Dreams are renewable. No matter what our age or condition, there are still untapped possibilities within us and new beauty waiting to be born.

-Dale Turner-

Rabu, 25 Januari 2012

Menyapa Dua Mata Cinta


Ayah dan ibu adalah dua mata cinta yang terlalu bening. Mereka menghimpun kebaikannya dalam diam. Mempermudah kata agar kita segera memahami maksud. Dalam banyak waktu, mereka menyembunyikan keletihannya agar kita bisa tertawa bersama. Berbagi kehangatan dalam cinta.

Tapi entah mengapa? diri ini kerap alpa terhadap prilaku-prilaku sunyi itu. Kita lupa bahwa dalam keterjagaannya, malam-malam mereka menjadi begitu panjang. Karena dengan suara parau dan linangan air mata, ada bait-bait doa yang ia lantunkan untuk kita. Anak-anaknya. Dan dalam diamnya, kita juga jarang menduga bahwa di sana, pada hati yang sebening embun itu, mungkin saja ada cinta yang tak tersapa.

Mereka memang tak pernah menuntut balas. Setiap letih yang mereka lakukan untuk kita adalah murni tentang ketulusan. Mereka mendefinisikan hidupnya dengan apa adanya. Menafsirkan cintanya dengan kerja-kerja nyata. Yang mereka punya sebenarnya juga tak banyak. Tapi, yang mereka berikan untuk kita sesungguhnya sudah lebih dari cukup.

Masih ingatkah, saat pertama kali kita pintar mengeja kata. Terbata-bata membaca huruf hijaiyah. Menyaksikan semua itu, wajah ayah dan ibu secerah purnama. Karena bagi mereka, setiap kemajuan diri kita adalah penawar dari segala letih yang tak terbayar itu. Semua harapan itu tersirat dari raut muka, tutur kata dan tentu saja dalam bait-bait doa yang tak pernah kita kenal.

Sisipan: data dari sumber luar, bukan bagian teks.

Aminobenzoate degradation in Syntrophobacter fumaroxidans (strain DSM 10017 / MPOB)
Subsystem of Path2Models BMID000000140252, a genome-scale metabolic model of Syntrophobacter fumaroxidans (strain DSM 10017 / MPOB). It holds 7 reactions and 7 genes.
The model assigns no subsystems; reactions are grouped by the KEGG pathway of their KEGG reaction. Arrows are two-way because the pipeline did not curate directions.

reaction | equation | compartment | EC | gene rule | PMID
MNXR59251_i: Benzoyl phosphate phosphohydrolase | H2O + Benzoyl phosphate <-> 2 H(+) + benzoate + phosphate | intracellular | 3.6.1.7 | Sfum_1427 | -
MNXR9872_i: Nitrile aminohydrolase | 2 H2O + benzonitrile <-> NH4(+) + benzoate | intracellular | 3.5.5.1, 3.5.5.5, 3.5.5.7 | Sfum_2312 | -
MNXR9744_i: benzoate:CoA ligase (AMP-forming) | diphosphate(3-) + AMP + benzoyl-CoA <-> CoA + benzoate + ATP | intracellular | 6.2.1.25 | MetaCyc_GH6P_2681_MONOMER | -
MNXR7078_i: benzoylformate carboxy-lyase (benzaldehyde-forming) | H(+) + phenylglyoxylate <-> CO(2) + benzaldehyde | intracellular | 4.1.1.7 | Sfum_1851 | -
MNXR15111_i: 4-Hydroxybenzoylformate carboxy-lyase | H(+) + 4-hydroxyphenylglyoxylate <-> CO(2) + 4-hydroxybenzaldehyde | intracellular | 4.1.1.7 | Sfum_1851 | -
MNXR60527_i: 3-hydroxy-5-oxohexanoyl-CoA:acetate CoA-transferase | acetate + 3-hydroxy-5- oxohexanoyl-CoA <-> acetyl-CoA(4-) + 3-hydroxy-5-oxohexanoate | intracellular | 2.8.3.-, 2.8.3.8 | Sfum_2291 | -
MNXR1863_i: (S)-3-Hydroxybutanoyl-CoA hydro-lyase | H2O + crotonoyl-CoA(4-) <-> (S)-3-hydroxybutanoyl-CoA(4-) | intracellular | 4.2.1.-, 4.2.1.116, 4.2.1.17, 4.2.1.55 | MetaCyc_GH6P_1424_MONOMER or MetaCyc_GH6P_3639_MONOMER | -

Genes: Sfum_1427, Sfum_2312, Sfum_1851, Sfum_2291, MetaCyc_GH6P_2681_MONOMER, MetaCyc_GH6P_1424_MONOMER, MetaCyc_GH6P_3639_MONOMER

Terhadap harapan-harapan sunyi itu, mereka memang tak memintanya secara nyata. Tapi, kita harus merencanakannya. Karena jangan sampai, karena ketidakmampuan diri ini mencerna isyarat batin mereka dengan baik. Memahami keinginannya yang sederhana. Dua mata cinta yang sebening embun itu, menjadi cinta yang tak tersapa.

Terhadap dua mata cinta itu, sudahkah kita menyapanya?